Companies of every size, stripe and sector are racing to develop LLMs of their own, and as a result, the data landscape is changing. One of the most significant of those changes is the growing use of vector data — a complex type of unstructured data that is critical for the training and development of LLMs and other AI applications. In light of this trend, we’ve seen a growing number of startups emerge offering dedicated vector database systems with the promise of superior performance, searchability, and scale.
However, according to Percona founder Peter Zaitsev, these kinds of dedicated vector database systems are, for most organizations, not the right fit.

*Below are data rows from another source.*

# Lysine biosynthesis - Bacillus methanolicus
KEGG pathway bmet00300
Organism: Bacillus methanolicus (Prokaryotes > Bacteria > Bacilli > Bacillus)
Class: Metabolism > Amino acid metabolism

## Lysine biosynthesis, acetyl-DAP pathway, aspartate => lysine (module M00525, complete in this genome)
Step 1: L-Aspartate => 4-Phospho-L-aspartate. ATP + L-Aspartate <=> ADP + 4-Phospho-L-aspartate (R00480, EC 2.7.2.4). Catalysed by aspartate kinase: yclM (BMMGA3_08860), dapG (BMMGA3_06390), lysC (BMMGA3_12845).
Step 2: 4-Phospho-L-aspartate => L-Aspartate 4-semialdehyde. L-Aspartate 4-semialdehyde + Orthophosphate + NADP+ <=> 4-Phospho-L-aspartate + NADPH + H+ (R02291, EC 1.2.1.11). Catalysed by aspartate-semialdehyde dehydrogenase: asd (BMMGA3_06385).
Step 3: L-Aspartate 4-semialdehyde => (2S,4S)-4-Hydroxy-2,3,4,5-tetrahydrodipicolinate. L-Aspartate 4-semialdehyde + Pyruvate <=> (2S,4S)-4-Hydroxy-2,3,4,5-tetrahydrodipicolinate + H2O (R10147, EC 4.3.3.7). Catalysed by 4-hydroxy-tetrahydrodipicolinate synthase: dapA (BMMGA3_06395).
Step 4: (2S,4S)-4-Hydroxy-2,3,4,5-tetrahydrodipicolinate => 2,3,4,5-Tetrahydrodipicolinate. 2,3,4,5-Tetrahydrodipicolinate + NAD+ + H2O <=> (2S,4S)-4-Hydroxy-2,3,4,5-tetrahydrodipicolinate + NADH + H+ (R04198, EC 1.17.1.8). Catalysed by 4-hydroxy-tetrahydrodipicolinate reductase: dapB (BMMGA3_10650). Alternatively: 2,3,4,5-Tetrahydrodipicolinate + NADP+ + H2O <=> (2S,4S)-4-Hydroxy-2,3,4,5-tetrahydrodipicolinate + NADPH + H+ (R04199, EC 1.17.1.8). Catalysed by 4-hydroxy-tetrahydrodipicolinate reductase: dapB.
Step 5: 2,3,4,5-Tetrahydrodipicolinate => N-Acetyl-L-2-amino-6-oxopimelate. 2,3,4,5-Tetrahydrodipicolinate + Acetyl-CoA + H2O <=> N-Acetyl-L-2-amino-6-oxopimelate + CoA (R04364, EC 2.3.1.89). Catalysed by tetrahydrodipicolinate N-acetyltransferase: dapH (BMMGA3_05250).
Step 6: N-Acetyl-L-2-amino-6-oxopimelate => N6-Acetyl-LL-2,6-diaminoheptanedioate. N6-Acetyl-LL-2,6-diaminoheptanedioate + 2-Oxoglutarate <=> N-Acetyl-L-2-amino-6-oxopimelate + L-Glutamate (R04467, EC 2.6.1.-). Catalysed by aminotransferase: patA (BMMGA3_05165).
Step 7: N6-Acetyl-LL-2,6-diaminoheptanedioate <=> LL-2,6-Diaminoheptanedioate. N6-Acetyl-LL-2,6-diaminoheptanedioate + H2O <=> Acetate + LL-2,6-Diaminoheptanedioate (R02733, EC 3.5.1.47). Catalysed by N-acetyldiaminopimelate deacetylase: dapL (BMMGA3_05255).
Step 8: LL-2,6-Diaminoheptanedioate <=> meso-2,6-Diaminoheptanedioate (R02735, EC 5.1.1.7). Catalysed by diaminopimelate epimerase: dapF (BMMGA3_09880).
Step 9: meso-2,6-Diaminoheptanedioate => L-Lysine. meso-2,6-Diaminoheptanedioate <=> L-Lysine + CO2 (R00451, EC 4.1.1.20). Catalysed by diaminopimelate decarboxylase: lysA (BMMGA3_11050).

## Lysine biosynthesis, succinyl-DAP pathway, aspartate => lysine (module M00016, partly present)
Step 1: L-Aspartate => 4-Phospho-L-aspartate. Reaction R00480 (yclM, dapG, lysC), as in step 1 of module M00525.
Step 2: 4-Phospho-L-aspartate => L-Aspartate 4-semialdehyde. Reaction R02291 (asd), as in step 2 of module M00525.
Step 3: L-Aspartate 4-semialdehyde => (2S,4S)-4-Hydroxy-2,3,4,5-tetrahydrodipicolinate. Reaction R10147 (dapA), as in step 3 of module M00525.
Step 4: (2S,4S)-4-Hydroxy-2,3,4,5-tetrahydrodipicolinate => 2,3,4,5-Tetrahydrodipicolinate. Reaction R04198 (dapB), as in step 4 of module M00525. Alternatively: Reaction R04199 (dapB), as in step 4 of module M00525.
Step 5: 2,3,4,5-Tetrahydrodipicolinate => N-Succinyl-2-L-amino-6-oxoheptanedioate. Reaction R04365. No gene of this genome is placed on this step.
Step 6: N-Succinyl-2-L-amino-6-oxoheptanedioate <=> N-Succinyl-LL-2,6-diaminoheptanedioate. N-Succinyl-LL-2,6-diaminoheptanedioate + 2-Oxoglutarate <=> N-Succinyl-2-L-amino-6-oxoheptanedioate + L-Glutamate (R04475, EC 2.6.1.17). Catalysed by acetylornithine/N-succinyldiaminopimelate aminotransferase: argD (BMMGA3_04435).
Step 7: N-Succinyl-LL-2,6-diaminoheptanedioate => LL-2,6-Diaminoheptanedioate. N-Succinyl-LL-2,6-diaminoheptanedioate + H2O <=> Succinate + LL-2,6-Diaminoheptanedioate (R02734, EC 3.5.1.18). Catalysed by succinyl-diaminopimelate desuccinylase: ytjP (BMMGA3_13435).
Step 8: LL-2,6-Diaminoheptanedioate <=> meso-2,6-Diaminoheptanedioate. Reaction R02735 (dapF), as in step 8 of module M00525.
Step 9: meso-2,6-Diaminoheptanedioate => L-Lysine. Reaction R00451 (lysA), as in step 9 of module M00525.

## Further reactions
* meso-2,6-Diaminoheptanedioate => UDP-N-acetylmuramoyl-L-alanyl-gamma-D-glutamyl-meso-2,6-diaminopimelate. ATP + UDP-N-acetylmuramoyl-L-alanyl-D-glutamate + meso-2,6-Diaminoheptanedioate <=> ADP + Orthophosphate + UDP-N-acetylmuramoyl-L-alanyl-gamma-D-glutamyl-meso-2,6-diaminopimelate (R02788, EC 6.3.2.13). Catalysed by UDP-N-acetylmuramoyl-L-alanyl-D-glutamate--2,6-diaminopimelate ligase: murE (BMMGA3_05645).
* UDP-N-acetylmuramoyl-L-alanyl-gamma-D-glutamyl-meso-2,6-diaminopimelate => UDP-N-acetylmuramoyl-L-alanyl-D-glutamyl-6-carboxy-L-lysyl-D-alanyl-D-alanine. ATP + UDP-N-acetylmuramoyl-L-alanyl-gamma-D-glutamyl-meso-2,6-diaminopimelate + D-Alanyl-D-alanine <=> ADP + Orthophosphate + UDP-N-acetylmuramoyl-L-alanyl-D-glutamyl-6-carboxy-L-lysyl-D-alanyl-D-alanine (R04617, EC 6.3.2.10). Catalysed by UDP-N-acetylmuramoyl-tripeptide--D-alanyl-D-alanine ligase: murF (BMMGA3_01250).
* L-Homoserine <=> L-Aspartate 4-semialdehyde. L-Homoserine + NAD+ <=> L-Aspartate 4-semialdehyde + NADH + H+ (R01773, EC 1.1.1.3). Catalysed by homoserine dehydrogenase: hom1 (BMMGA3_14225), BMMGA3_03055.
* L-Homoserine <=> L-Aspartate 4-semialdehyde. L-Homoserine + NADP+ <=> L-Aspartate 4-semialdehyde + NADPH + H+ (R01775, EC 1.1.1.3). Catalysed by homoserine dehydrogenase: hom1, BMMGA3_03055.

## Modules complete in this genome
* Lysine biosynthesis, acetyl-DAP pathway, aspartate => lysine (M00525)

“As vector data becomes more mainstream, dedicated, specialized vector databases are emerging in hopes of satisfying the growing demand,” Peter said. “But it’s important to keep in mind that these systems offer highly specialized capabilities at the exclusion of many other, equally important ones. That’s why, at the same time, we’re beginning to see solutions that aim to integrate vector search and other vector capabilities within mainstream databases. Whether through integrations or extensions, I expect that, for the lion’s share of enterprise users, these types of solutions will offer more cohesive, lightweight, and familiar solutions to their AI development needs.”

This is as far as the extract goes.